→ WORK INSTRUCTION
Starting at the line with "Genes: WP_000808349.1 or A17K_RS06755" and going on through the line with "23. 3-Isopropylbut-3-enoyl-CoA thioesterase", reproduce each line in the records below exactly and nothing more.

→ PROVIDED DATA
One subsystem of AGORA2 Escherichia coli KTE223, a genome-scale metabolic model of Escherichia coli KTE223, version 2.01: 34 reactions and 40 genes.

1. 2-Aryl-2-methylmalonate carboxy-lyase
   2-Aryl-2-methylmalonate + H+ <=> 2-Arylpropionate + CO2  (cytosol)
   Genes: A17K_RS08555 or WP_001283506.1

2. alcophosphamide:NAD+ oxidoreductase
   Aldophosphamide + H+ + NADH <=> Alcophosphamide + NAD+  (cytosol)
   Genes: A17K_RS13300 or A17K_RS00525 or A17K_RS17500 or WP_000737369.1 or A17K_RS21510 or A17K_RS02235 or A17K_RS18910 or A17K_RS14195 or WP_000234746.1

3. 2-carboxybenzaldehyde dehydrogenase
   H2O + NAD+ + o-Formylbenzoic acid <=> 2 H+ + NADH + Phthalate  (cytosol)
   Genes: WP_000799949.1 or WP_001289179.1 or A17K_RS03030

4. Cyclohexylamine:oxygen oxidoreductase (deaminating)
   Cyclohexylamine + H2O + O2 => Cyclohexanone + Hydrogen peroxide + Ammonium  (cytosol)
   Genes: WP_001094473.1 or A17K_RS07670

5. cis-3-Chloro-2-propene-1-ol:NAD+ oxidoreductase
   cis-3-Chloro-2-propene-1-ol + NAD+ <=> cis-3-Chloroallyl aldehyde + H+ + NADH  (cytosol)
   Genes: A17K_RS18910 or A17K_RS02235 or A17K_RS21510 or WP_000234746.1 or A17K_RS14195 or A17K_RS17500 or A17K_RS13300 or A17K_RS00525 or WP_000737369.1

6. Cephalosporin-C acetylhdrolase
   Cephalosporin C + H2O <=> Acetate + Deacetylcephalosporin C + H+  (cytosol)
   Genes: WP_001298606.1

7. Malonyl-CoA:3,4-dichloroaniline N-malonyltransferase
   3,4-Dichloroaniline + Malonyl-CoA <=> N-(3,4-Dichlorophenyl)-malonamate + CoA  (cytosol)
   Genes: A17K_RS13370 or WP_000187876.1

8. Dichloromethane chloride-lyase (chloride-hydrolysing)
   Dichloromethane + H2O <=> 2 Hydrochloric Acid + formaldehyde  (cytosol)
   Genes: A17K_RS01080 or A17K_RS04850 or WP_000281692.1

9. formaldehyde:NAD+ oxidoreductase (mycothiol-formylating)
   formaldehyde + Mycothiol + NAD+ <=> H+ + NADH + S-Formylmycothiol  (cytosol)
   Genes: WP_001289179.1 or A17K_RS03030 or WP_000799949.1

10. 5,6-dihydro-5-fluorouracil amidohydrolase
   5,6-Dihydro-5-fluorouracil + H2O <=> alpha-Fluoro-beta-ureidopropionic acid + H+  (cytosol)
   Genes: A17K_RS22065 or A17K_RS10620

11. 5-deoxy-5-fluorocytidine aminohydrolase
   5-Deoxy-5-fluorocytidine + H2O + H+ <=> 5-Deoxy-5-fluorouridine + Ammonium  (cytosol)
   Genes: A17K_RS18050

12. N-Formimino-L-aspartate iminohydrolase
   H2O + N-Formimino-L-aspartate <=> N-Formyl-L-aspartate + Ammonium  (cytosol)
   Genes: A17K_RS18115

13. ATP:5-fluorodeoxyuridine 5-phosphotransferase
   5-Fluorodeoxyuridine + ATP <=> 5-Fluorodeoxyuridine monophosphate + ADP  (cytosol)
   Genes: WP_001173653.1

14. ATP:5-fluorouridine 5-phosphotransferase
   5-Fluorouridine + ATP <=> 5-Fluorouridine monophosphate + ADP  (cytosol)
   Genes: WP_000808349.1 or A17K_RS06755

15. 5-fluorouridine monophosphate:diphosphate phospho-alpha-D-ribosyl-transferase
   5-Fluorouracil + H+ + 5-Phospho-alpha-D-ribose 1-diphosphate <=> 5-Fluorouridine monophosphate + Diphosphate  (cytosol)
   Genes: A17K_RS08800 or WP_000334221.1

16. ATP:guanidinoethyyl-methyl-phosphate phosphotransferase
   ATP + Guanidinoethyl methyl phosphate <=> ADP + H+ + N-Phosphoguanidinoethyl methyl phosphate  (cytosol)
   Genes: A17K_RS08025 or WP_001296288.1

17. 4-Hydroxybenzoylformate carboxy-lyase
   4-Hydroxybenzoylformate + H+ <=> 4-Hydroxybenzaldehyde (iJN746) + CO2  (cytosol)
   Genes: A17K_RS0124200

18. Trichloroethanol:NAD+ Oxidoreductase, EC 1.1.1.1
   Chloral Hydrate + H+ + NADH => Trichloroethanol + H2O + NAD+  (cytosol)
   Genes: A17K_RS00525 or A17K_RS13300 or A17K_RS17500 or WP_000737369.1 or A17K_RS21510 or A17K_RS02235 or A17K_RS18910 or A17K_RS14195 or WP_000234746.1

19. 4-Hydroxymethylsalicylaldehyde: NAD+ Oxidoreductase
   2-Hydroxy-4-hydroxymethyl-benzaldehyde + H2O + NAD+ <=> 4-Hydroxymethylsalicylate + 2 H+ + NADH  (cytosol)
   Genes: WP_000799949.1 or A17K_RS03030 or WP_001289179.1

20. 1-Hydroxy-2-naphthaldehyde: NAD+ Oxidoreductase
   1-Hydroxy-2-naphthaldehyde + H2O + NAD+ <=> 1-Hydroxy-2-naphthoate + 2 H+ + NADH  (cytosol)
   Genes: WP_000799949.1 or A17K_RS03030 or WP_001289179.1

21. 2-hydroxy-6-oxocyclohexane-1-carbonyl-CoA hydrolase (decyclizing)
   6-Oxo-2-hydroxycyclohexane-1-carboxyl-CoA + H2O <=> 3-Hydroxypimelyl-CoA + H+  (cytosol)
   Genes: A17K_RS09640 or A17K_RS18835

22. 4-hydroxy-5-phenyltetrahydro-1,3-oxazin-2-one:NAD+ oxidoreductase
   4-Hydroxy-5-phenyltetrahydro-1,3-oxazin-2-one + NAD+ <=> 5-Phenyl-1,3-oxazinane-2,4-dione + H+ + NADH  (cytosol)
   Genes: A17K_RS17500 or A17K_RS13300 or A17K_RS00525 or WP_000737369.1 or A17K_RS18910 or A17K_RS02235 or A17K_RS21510 or WP_000234746.1 or A17K_RS14195

23. 3-Isopropylbut-3-enoyl-CoA thioesterase
   3-Isopropylbut-3-enoyl-CoA + H2O <=> 3-Isopropylbut-3-enoic acid + CoA + 2 H+  (cytosol)
   Genes: A17K_RS18835 or A17K_RS09640

24. 2-Ketocyclohexane-1-carboxyl-CoA Hydrolase
   2-Oxocyclohexane-1-carbonyl-CoA + H2O <=> 2 H+ + Pimeloyl-CoA  (cytosol)
   Genes: A17K_RS09640 or A17K_RS18835

25. ATP:5-methyldeoxycytidine-5-phosphate phosphotransferase
   ATP + Deoxy-5-methylcytidylate <=> 5-Methyldeoxycytidine diphosphate + ADP  (cytosol)
   Genes: WP_000224573.1

26. 3-Methylsalicylaldehyde: NAD+ Oxidoreductase
   H2O + 2-Hydroxy-3-methylbenzaldehyde + NAD+ <=> 3-Methylsalicylate + 2 H+ + NADH  (cytosol)
   Genes: A17K_RS03030 or WP_001289179.1 or WP_000799949.1

27. 1-Naphthaldehyde: NAD+ Oxidoreductase
   1-Naphthaldehyde + H2O + NAD+ <=> alpha-Naphthoic acid + 2 H+ + NADH  (cytosol)
   Genes: WP_000799949.1 or A17K_RS03030 or WP_001289179.1

28. 2-Naphthaldehyde: NAD+ Oxidoreductase
   2-Naphthaldehyde + H2O + NAD+ <=> beta-Naphthoic acid + 2 H+ + NADH  (cytosol)
   Genes: WP_000799949.1 or WP_001289179.1 or A17K_RS03030

29. Penicillin hydrolase
   H2O + Penicillin <=> H+ + Penicilloic acid  (cytosol)
   Genes: A17K_RS22065 or A17K_RS10620

30. Penicillin G Hydrolase
   H2O + Penicillin G => Benzylpenicilloic acid + H+  (cytosol)
   Genes: A17K_RS10620 or A17K_RS22065

31. 2-phenyl-1,3-propanediol monocarbamate:NAD+ oxidoreductase
   2-Phenyl-1,3-propanediol monocarbamate + NAD+ <=> 3-Carbamoyl-2-phenylpropionaldehyde + H+ + NADH  (cytosol)
   Genes: A17K_RS18910 or A17K_RS21510 or A17K_RS02235 or WP_000234746.1 or A17K_RS14195 or A17K_RS13300 or A17K_RS00525 or A17K_RS17500 or WP_000737369.1

32. trans-3-Chloro-2-propene-1-ol:NAD+ oxidoreductase
   NAD+ + trans-3-Chloro-2-propene-1-ol <=> H+ + NADH + trans-3-Chloroallyl aldehyde  (cytosol)
   Genes: A17K_RS14195 or WP_000234746.1 or A17K_RS02235 or A17K_RS21510 or A17K_RS18910 or WP_000737369.1 or A17K_RS00525 or A17K_RS13300 or A17K_RS17500

33. 6-thioinosine 5-monophosphate:NAD+ oxidoreductase
   6-Thioinosine 5-monophosphate + H2O + NAD+ <=> 6-Thioxanthine 5-monophosphate + H+ + NADH  (cytosol)
   Genes: WP_001296289.1

34. ATP:viomycin O-phosphotransferase
   ATP + Viomycin <=> ADP + H+ + O-Phosphoviomycin  (cytosol)
   Genes: A17K_RS22720 or WP_000002907.1

Genes: A17K_RS08555, WP_001283506.1, A17K_RS13300, A17K_RS00525, A17K_RS17500, WP_000737369.1, A17K_RS21510, A17K_RS02235, A17K_RS18910, A17K_RS14195, WP_000234746.1, WP_000799949.1, WP_001289179.1, A17K_RS03030, WP_001094473.1, A17K_RS07670, WP_001298606.1, A17K_RS13370, WP_000187876.1, A17K_RS01080, A17K_RS04850, WP_000281692.1, A17K_RS22065, A17K_RS10620, A17K_RS18050, A17K_RS18115, WP_001173653.1, WP_000808349.1, A17K_RS06755, A17K_RS08800, WP_000334221.1, A17K_RS08025, WP_001296288.1, A17K_RS0124200, A17K_RS09640, A17K_RS18835, WP_000224573.1, WP_001296289.1, A17K_RS22720, WP_000002907.1

Subsystem: Xenobiotics metabolism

→ RESPONSE TO THIS EXERCISE
   Genes: WP_000808349.1 or A17K_RS06755

15. 5-fluorouridine monophosphate:diphosphate phospho-alpha-D-ribosyl-transferase
   5-Fluorouracil + H+ + 5-Phospho-alpha-D-ribose 1-diphosphate <=> 5-Fluorouridine monophosphate + Diphosphate  (cytosol)
   Genes: A17K_RS08800 or WP_000334221.1

16. ATP:guanidinoethyyl-methyl-phosphate phosphotransferase
   ATP + Guanidinoethyl methyl phosphate <=> ADP + H+ + N-Phosphoguanidinoethyl methyl phosphate  (cytosol)
   Genes: A17K_RS08025 or WP_001296288.1

17. 4-Hydroxybenzoylformate carboxy-lyase
   4-Hydroxybenzoylformate + H+ <=> 4-Hydroxybenzaldehyde (iJN746) + CO2  (cytosol)
   Genes: A17K_RS0124200

18. Trichloroethanol:NAD+ Oxidoreductase, EC 1.1.1.1
   Chloral Hydrate + H+ + NADH => Trichloroethanol + H2O + NAD+  (cytosol)
   Genes: A17K_RS00525 or A17K_RS13300 or A17K_RS17500 or WP_000737369.1 or A17K_RS21510 or A17K_RS02235 or A17K_RS18910 or A17K_RS14195 or WP_000234746.1

19. 4-Hydroxymethylsalicylaldehyde: NAD+ Oxidoreductase
   2-Hydroxy-4-hydroxymethyl-benzaldehyde + H2O + NAD+ <=> 4-Hydroxymethylsalicylate + 2 H+ + NADH  (cytosol)
   Genes: WP_000799949.1 or A17K_RS03030 or WP_001289179.1

20. 1-Hydroxy-2-naphthaldehyde: NAD+ Oxidoreductase
   1-Hydroxy-2-naphthaldehyde + H2O + NAD+ <=> 1-Hydroxy-2-naphthoate + 2 H+ + NADH  (cytosol)
   Genes: WP_000799949.1 or A17K_RS03030 or WP_001289179.1

21. 2-hydroxy-6-oxocyclohexane-1-carbonyl-CoA hydrolase (decyclizing)
   6-Oxo-2-hydroxycyclohexane-1-carboxyl-CoA + H2O <=> 3-Hydroxypimelyl-CoA + H+  (cytosol)
   Genes: A17K_RS09640 or A17K_RS18835

22. 4-hydroxy-5-phenyltetrahydro-1,3-oxazin-2-one:NAD+ oxidoreductase
   4-Hydroxy-5-phenyltetrahydro-1,3-oxazin-2-one + NAD+ <=> 5-Phenyl-1,3-oxazinane-2,4-dione + H+ + NADH  (cytosol)
   Genes: A17K_RS17500 or A17K_RS13300 or A17K_RS00525 or WP_000737369.1 or A17K_RS18910 or A17K_RS02235 or A17K_RS21510 or WP_000234746.1 or A17K_RS14195

23. 3-Isopropylbut-3-enoyl-CoA thioesterase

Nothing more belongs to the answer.